Reine-Marie musterte sein Gesicht. Er wirkte erleichtert statt besorgt.
In der Wohnung von Annie und Jean-Guy in Le Plateau in Montréal flackerte das Licht.
Sie verstummten und blickten zur Deckenlampe.
Sie flackerte. Flackerte.
Dann brannte sie ruhig weiter.
Annie und Jean-Guy wechselten einen Blick und hoben die Augenbrauen, dann nahmen sie ihr Gespräch wieder auf. Jean-Guy berichtete ihr von seinem morgendlichen Treffen mit den internen Ermittlern.
»Solltest du irgendwas unterschreiben?«, fragte Annie.
»Woher weißt du das?«
»Also war es so?«
Er nickte.
»Hast du?«
»Nein.«
»Gut.«
Erneut sah er die Papiere vor sich, die sie ihm über den Tisch zuschoben, und ihre erwartungsvollen Gesichter.
»Du hattest recht. Sie haben etwas vor. Auf deinen Vater könnte mehr zukommen als eine Suspendierung oder sogar eine Entlassung.«
»Zum Beispiel?«
»Kann ich nicht sagen. Sie haben keine Anschuldigungen erhoben, aber sie sind immer wieder auf die Drogen zurückgekommen. Die, die er durchgelassen hat.«
»Das wussten sie doch schon«, sagte Annie. »Er hat es ihnen gleich danach gesagt. In ganz Kanada und bis in die Vereinigten Staaten wurde die Polizei in Alarmbereitschaft versetzt. Die DEA hat das Zeug, das über die Grenze ging, abgefangen, stimmt’s?«
»Mithilfe deines Vaters, ja.«
»Und mit deiner.«
»Ja. Aber es fehlt immer noch eine große Menge. Mehrere Kilo. Hier. Irgendwo in Montréal. Monatelang haben wir danach gesucht. Sämtliche Informanten eingespannt. Nichts. Wenn das Zeug in Umlauf kommt …«
Er hielt inne, unsicher, wie er den Satz beenden sollte.
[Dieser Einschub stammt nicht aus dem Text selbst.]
Pathway: Penicillin and cephalosporin biosynthesis - Natrinema zhouii
KEGG pathway nay00311
Organism: Natrinema zhouii (Prokaryotes > Archaea > Methanobacteriota > Natrinema)
Class: Metabolism > Biosynthesis of other secondary metabolites

Penicillins (Penams) and cephalosporins (cephems) are beta-lactam antibiotics containing 6-aminopenicillanate (6-APA) and 7-aminocephalosporanate (7-ACA) nuclei, respectively. 6-APA and 7-ACA are key intermediates for a variety of semisynthetic penicillin and cephalosporin derivatives. Penicillins are produced only by fungi, while cephalosporins (including cephamycins) are produced by fungi and bacteria. Both antibiotics are synthesized from L-2-aminoadipate, L-cysteine and L-valine through a common pathway. It starts with the condensation of these three amino acids by the non-ribosomal peptide synthetase to form the tripeptide delta-(L-2-aminoadipyl)-L-cysteinyl-D-valine (ACV). The linear ACV tripeptide is then converted to bicyclic isopenicillin N by isopenicillin N synthase, in which the beta-lactam ring is formed. Isopenicillin N is the branch point of penicillin and cephalosporin pathways.

## Reactions
* Penicillin => 6-Aminopenicillanate. Penicillin + H2O <=> Carboxylate + 6-Aminopenicillanate (R02170, EC 3.5.1.11). Catalysed by penicillin G amidase: HYG81_14560, HYG81_24820.

## Other genes on the map
* HYG81_11585: C45 family peptidase [K19200]
Clusters of the STRING functional association network
Organism: Ornithorhynchus anatinus
Each line gives the genes, then the name.

BABAM2, PAXIP1, PIAS4, F6R6A9_ORNAN, BRCC3, TP53BP1, F6T4T2_ORNAN, F6PFT0_ORNAN, RNF169, F6XED2_ORNAN, RNF168, F6YY31_ORNAN, K7E9R4_ORNAN, K7ED68_ORNAN, UIMC1, K7EFI7_ORNAN, RIF1, K7EGF1_ORNAN, K7EHS5_ORNAN -> Mixed, incl. BRISC complex, and Histone H2A K63-linked ubiquitination
PAXIP1, PIAS4, TP53BP1, F6PFT0_ORNAN, RNF169, RNF168, F6YY31_ORNAN, K7E9R4_ORNAN, K7ED68_ORNAN, K7EFI7_ORNAN, K7EGF1_ORNAN, K7EHS5_ORNAN -> Mixed, incl. Histone H2A K63-linked ubiquitination, and Ubiquitin modification-dependent histone binding
PAXIP1, TP53BP1, RNF168, F6YY31_ORNAN, K7E9R4_ORNAN, K7EHS5_ORNAN -> Histone H2A-K13 ubiquitination, and Ubiquitin modification-dependent histone binding
BABAM2, F6R6A9_ORNAN, BRCC3, F6T4T2_ORNAN, UIMC1 -> BRISC complex, and Histone H2A K63-linked deubiquitination
CAMLG, RNF126, GET1, GET4, GET3, UBL4A, SGTB, F7F809_ORNAN, SGTA, K7E6S4_ORNAN, BAG6 -> ER membrane insertion complex, and GET complex
GET4, UBL4A, F7F809_ORNAN, SGTA, BAG6 -> BAT3 complex, and SGT family
CAMLG, GET1, GET3, SGTB, K7E6S4_ORNAN -> GET complex, and TRC complex
CUL1, UBA3, NAE1, SKP1, F7FAA9_ORNAN, FBXO9, UBE2F, IFRD1, F7G977_ORNAN, F7ECG7_ORNAN, FBXO16, DCUN1D4, FBXW7, FBXO5, CAND1, F6WWY3_ORNAN, CUL2, ELOC, KDM2B, FBXO44, BTRC, CACUL1, FBXW11, FBXO43, F7FWY1_ORNAN, HIF1A, FBXL7, F6Z316_ORNAN, FBXL16, DCUN1D5, FBXO2, FBXO4, KLHL11, ELOB, FEM1B, LRR1, DCUN1D3, RBX1, F7G5H1_ORNAN, DCUN1D2, F7EL56_ORNAN, F6S236_ORNAN, FBXW8, K7E6F4_ORNAN, FEM1A, FBXO6, DCUN1D1, LOC103170392, KDM2B-2, K7EEQ3_ORNAN, K7EFB1_ORNAN -> Mixed, incl. SCF-dependent proteasomal ubiquitin-dependent protein catabolic process, and Protein neddylation
CUL1, UBA3, NAE1, SKP1, F7FAA9_ORNAN, FBXO9, UBE2F, IFRD1, F7G977_ORNAN, DCUN1D4, FBXW7, FBXO5, CAND1, F6WWY3_ORNAN, CUL2, ELOC, KDM2B, BTRC, CACUL1, FBXW11, FBXO43, F7FWY1_ORNAN, HIF1A, F6Z316_ORNAN, DCUN1D5, FBXO2, FBXO4, KLHL11, ELOB, FEM1B, LRR1, DCUN1D3, RBX1, F7G5H1_ORNAN, DCUN1D2, F7EL56_ORNAN, FBXW8, K7E6F4_ORNAN, FEM1A, FBXO6, DCUN1D1, KDM2B-2, K7EEQ3_ORNAN, K7EFB1_ORNAN -> Mixed, incl. Protein neddylation, and SCF-dependent proteasomal ubiquitin-dependent protein catabolic process
UBA3, NAE1, F7FAA9_ORNAN, FBXO9, UBE2F, IFRD1, F7G977_ORNAN, DCUN1D4, CAND1, F6WWY3_ORNAN, CUL2, ELOC, KDM2B, CACUL1, F7FWY1_ORNAN, HIF1A, F6Z316_ORNAN, DCUN1D5, KLHL11, ELOB, FEM1B, LRR1, DCUN1D3, RBX1, DCUN1D2, K7E6F4_ORNAN, FEM1A, DCUN1D1, KDM2B-2, K7EEQ3_ORNAN, K7EFB1_ORNAN -> Mixed, incl. Protein neddylation, and Fourth ventricle development
UBA3, NAE1, F7FAA9_ORNAN, UBE2F, DCUN1D4, CUL2, ELOC, HIF1A, DCUN1D5, KLHL11, ELOB, FEM1B, LRR1, DCUN1D3, RBX1, DCUN1D2, DCUN1D1 -> Mixed, incl. Protein neddylation, and Elongin complex
UBA3, NAE1, F7FAA9_ORNAN, UBE2F, DCUN1D4, DCUN1D5, KLHL11, DCUN1D3, DCUN1D2, DCUN1D1 -> Protein neddylation
UBA3, NAE1, UBE2F, DCUN1D5, DCUN1D3 -> Protein neddylation
CUL2, ELOC, HIF1A, ELOB, RBX1 -> Elongin complex, and B-1 B cell homeostasis
FBXO9, F7G977_ORNAN, CAND1, F6WWY3_ORNAN, KDM2B, CACUL1, K7E6F4_ORNAN, KDM2B-2, K7EEQ3_ORNAN, K7EFB1_ORNAN -> Mixed, incl. Fourth ventricle development, and SCF complex assembly
F7G977_ORNAN, KDM2B, KDM2B-2, K7EEQ3_ORNAN, K7EFB1_ORNAN -> Fourth ventricle development, and SCF complex assembly
CUL1, SKP1, FBXW7, FBXO5, BTRC, FBXW11, FBXO43, FBXO2, FBXO4, FBXW8 -> SCF-beta-TrCP mediated degradation of Emi1, and D domain of beta-TrCP
CUL1, SKP1, FBXW7, BTRC, FBXW11 -> D domain of beta-TrCP, and Parkin-FBXW7-Cul1 ubiquitin ligase complex
F7ECG7_ORNAN, FBXO16, FBXO44, FBXL7, FBXL16 -> Mixed, incl. F-box associated region, and F-box-like
F7CRN5_ORNAN, FBXL2, FBXO11, FBXO33, F6PPU7_ORNAN, K7E8X1_ORNAN -> Mixed, incl. Parallel beta-helix repeat-2, and Leucine-rich repeat, cysteine-containing subtype
F6TFW0_ORNAN, STAMBPL1, DDA1, DCAF10, COPS3, F7F7N1_ORNAN, PPP1R42, COPS5, CUL4B, COPS7A, F7A4V0_ORNAN, DDB1, DDB2, DCAF17, RBM23, DCAF15, COPS2, DCAF5, DCAF1, CISD2, CUL4A, COPS8, F6TN94_ORNAN, COPS4, K7E7H2_ORNAN, K7E898_ORNAN, K7E8X6_ORNAN, DCAF1-2, K7EEL5_ORNAN, K7EFS1_ORNAN, COPS7B -> Cul4-RING E3 ubiquitin ligase complex, and Protein deneddylation
F6TFW0_ORNAN, STAMBPL1, DCAF10, COPS3, F7F7N1_ORNAN, PPP1R42, COPS5, CUL4B, COPS7A, F7A4V0_ORNAN, DDB1, DDB2, DCAF17, COPS2, DCAF5, DCAF1, CUL4A, COPS8, F6TN94_ORNAN, COPS4, K7E898_ORNAN, K7E8X6_ORNAN, DCAF1-2, K7EEL5_ORNAN, K7EFS1_ORNAN, COPS7B -> Protein deneddylation, and Cul4-RING E3 ubiquitin ligase complex
F6TFW0_ORNAN, STAMBPL1, COPS3, PPP1R42, COPS5, COPS7A, COPS2, COPS8, F6TN94_ORNAN, COPS4, K7E898_ORNAN, K7E8X6_ORNAN, K7EEL5_ORNAN, K7EFS1_ORNAN, COPS7B -> Protein deneddylation, and USP8 dimerisation domain
COPS3, PPP1R42, COPS5, COPS7A, COPS2, COPS8, COPS4, K7EEL5_ORNAN, K7EFS1_ORNAN, COPS7B -> Protein deneddylation
COPS3, COPS5, COPS2, COPS8, K7EEL5_ORNAN -> Protein deneddylation
DCAF10, F7F7N1_ORNAN, CUL4B, F7A4V0_ORNAN, DDB1, DDB2, DCAF17, DCAF5, DCAF1, CUL4A, DCAF1-2 -> Cul4-RING E3 ubiquitin ligase complex
F7A4V0_ORNAN, DDB1, DDB2, DCAF5, CUL4A -> DDB1- and CUL4-associated factor 8-like, and Cul4B-RING E3 ubiquitin ligase complex
DDA1, RBM23, DCAF15, CISD2, K7E7H2_ORNAN -> Mixed, incl. RS domain binding, and CDGSH-type zinc finger. Function unknown.
ASB6, F7GBN7_ORNAN, COMMD6, F6TI45_ORNAN, RNF7, F7DL14_ORNAN, COMMD10, ASB7, VPS26C, CISH, SPSB1, COMMD2, DENND10, ASB17, CUL5, ARIH2, LRRC41, ASB2, COMMD9, COMMD8, SPSB4, COMMD4, COMMD1, CCDC93, ASB1, CCDC22, VPS35L, COMMD3, ASB13, SPSB3, F7F6R7_ORNAN -> Mixed, incl. COMM domain, and The SOCS box acts as a bridge between specific substrate- binding domains and more generic proteins that comprise a large family of E3 ubiquitin protein ligases.
ASB6, F7GBN7_ORNAN, RNF7, F7DL14_ORNAN, ASB7, CISH, SPSB1, ASB17, CUL5, ARIH2, LRRC41, ASB2, SPSB4, ASB1, ASB13, SPSB3 -> Mixed, incl. The SOCS box acts as a bridge between specific substrate- binding domains and more generic proteins that comprise a large family of E3 ubiquitin protein ligases., and Cul5-RING ubiquitin ligase complex
ASB6, F7GBN7_ORNAN, RNF7, ASB7, CISH, CUL5, ARIH2, SPSB4, ASB1, ASB13, SPSB3 -> The SOCS box acts as a bridge between specific substrate- binding domains and more generic proteins that comprise a large family of E3 ubiquitin protein ligases., and Cul5-RING ubiquitin ligase complex
RNF7, ASB7, CUL5, ARIH2, ASB13 -> Cul5-RING ubiquitin ligase complex, and The SOCS box acts as a bridge between specific substrate- binding domains and more generic proteins that comprise a large family of E3 ubiquitin protein ligases.
COMMD6, COMMD10, VPS26C, COMMD2, COMMD9, COMMD8, COMMD4, COMMD1, CCDC93, CCDC22, COMMD3 -> COMM domain, and Vacuolar protein sorting-associated protein 26
COMMD6, COMMD10, COMMD2, COMMD9, COMMD1, CCDC22 -> COMM domain, and Cytoplasmic sequestering of NF-kappaB
F7FHH2_ORNAN, F6YWU7_ORNAN, LRTM1, F7G456_ORNAN, GRTP1 -> ADP-ribosylarginine hydrolase activity, and Slitrk family
DERL1, DERL2, SEL1L, NVL, MAD2L1BP, F6TNE0_ORNAN, VCPIP1, ERLIN1, IQCA1L, F6U781_ORNAN, AMFR, ERLEC1, UBXN6, UBXN2B, YOD1, UBAC2, F7AZ02_ORNAN, SEL1L3, SPATA5L1, F6W235_ORNAN, UBXN4, UBXN2A, F6UFD3_ORNAN, TRIP13, ERLIN2, SEL1L2, NPLOC4, FAF2, DERL3, F7DUJ4_ORNAN, F6UV30_ORNAN, VCPKMT, RNF139, RNF185, VCP, CHFR, F7GEA9_ORNAN, F7G7P9_ORNAN, F7EBI4_ORNAN, UBE4B, F6S120_ORNAN, SVIP, F6SIS5_ORNAN, F6SHU0_ORNAN, F6SEP8_ORNAN, UBXN7, K7E7H7_ORNAN, K7E800_ORNAN, K7ECI8_ORNAN, K7EE68_ORNAN, K7EF64_ORNAN, K7EFG7_ORNAN, OS9, K7EFL1_ORNAN, K7EG55_ORNAN, PLAA -> ERAD pathway, and Preribosome binding
DERL1, DERL2, SEL1L, NVL, F6TNE0_ORNAN, VCPIP1, ERLIN1, F6U781_ORNAN, AMFR, ERLEC1, UBXN6, UBXN2B, YOD1, UBAC2, SEL1L3, SPATA5L1, F6W235_ORNAN, UBXN4, UBXN2A, F6UFD3_ORNAN, ERLIN2, SEL1L2, NPLOC4, FAF2, DERL3, F7DUJ4_ORNAN, F6UV30_ORNAN, VCPKMT, RNF139, RNF185, VCP, CHFR, F7GEA9_ORNAN, F7G7P9_ORNAN, F7EBI4_ORNAN, UBE4B, F6S120_ORNAN, SVIP, F6SIS5_ORNAN, F6SHU0_ORNAN, F6SEP8_ORNAN, UBXN7, K7E7H7_ORNAN, K7E800_ORNAN, K7EE68_ORNAN, K7EF64_ORNAN, K7EFG7_ORNAN, OS9, K7EFL1_ORNAN, PLAA -> ERAD pathway, and Preribosome binding
NVL, VCPIP1, F6U781_ORNAN, UBXN6, UBXN2B, YOD1, UBAC2, UBXN4, UBXN2A, NPLOC4, FAF2, F6UV30_ORNAN, VCP, F7GEA9_ORNAN, F7EBI4_ORNAN, UBE4B, F6S120_ORNAN, SVIP, F6SIS5_ORNAN, F6SHU0_ORNAN, F6SEP8_ORNAN, UBXN7, K7E800_ORNAN, K7EFG7_ORNAN, K7EFL1_ORNAN, PLAA -> Mixed, incl. UBX domain, and Ubiquitin elongating factor core
VCPIP1, UBXN6, UBXN2B, YOD1, UBAC2, UBXN4, UBXN2A, NPLOC4, FAF2, VCP, F7GEA9_ORNAN, F7EBI4_ORNAN, SVIP, F6SIS5_ORNAN, F6SEP8_ORNAN, UBXN7, K7E800_ORNAN, K7EFL1_ORNAN, PLAA -> Mixed, incl. VCP-NPL4-UFD1 AAA ATPase complex, and Domain present in ubiquitin-regulatory proteins
VCPIP1, UBXN2B, YOD1, NPLOC4, VCP, F7EBI4_ORNAN, F6SIS5_ORNAN, F6SEP8_ORNAN, UBXN7, K7E800_ORNAN, K7EFL1_ORNAN, PLAA -> VCP-NPL4-UFD1 AAA ATPase complex, and Positive regulation of phospholipase A2 activity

»Das Zeug ist furchtbar, Annie.«
»Ich weiß.«
Er schüttelte den Kopf. »Nein, das glaubst du nur. Stell dir das Schlimmste vor. Das Allerschlimmste.«
Sie tat es.
»Das wäre das Beste, was passieren könnte«, sagte er.
Annie lächelte, weil sie dachte, er würde sie auf den Arm nehmen. Übertreiben. Doch dann verschwand ihr Lächeln.
So schlimm.
»Sie wissen, dass es einen Shitstorm gibt, sobald es in Umlauf kommt. Sie brauchen also einen Sündenbock.«
»Sie?«
»Die.« Er hob die Hände. »Was weiß ich. Mit diesem politischen Scheiß kenne ich mich nicht aus. Dafür war immer dein Vater zuständig.«
»Ist es denn etwas Politisches?«
»Ich glaube schon. Um die armen Schweine, die das Zeug nehmen, scheint sich jedenfalls keiner groß Sorgen zu machen. Jeder will nur den eigenen Arsch retten.«
»Weiß Dad das?«
»Ich glaube, er vermutet es. Aber er versucht immer noch, das Zeug zurückzubekommen. Was anderes interessiert ihn nicht. Als ich heute Morgen da reinmarschiert bin, dachte ich wirklich, sie würden mir mitteilen, dass sie die Ermittlungen einstellen und deinem Vater seinen Posten zurückgeben.«
»Und jetzt?«, fragte Annie.
»Keine Ahnung«, sagte er und ließ sich schwer zurücksinken. »Ich hab das alles satt, Annie. Ich hab die Schnauze voll.«
»Ich weiß. Es ist zum Kotzen. Ich bin froh, dass du zu Dad hältst.«
Jean-Guy nickte stumm.
Wieder hörte er Marie Janviers beruhigende Stimme. All das geht vorüber, Chief Inspector. Sobald Sie unterschrieben haben. Dann kehrt wieder Normalität ein.
Benedict, Myrna und Armand starrten auf die Seite, die vor ihnen lag.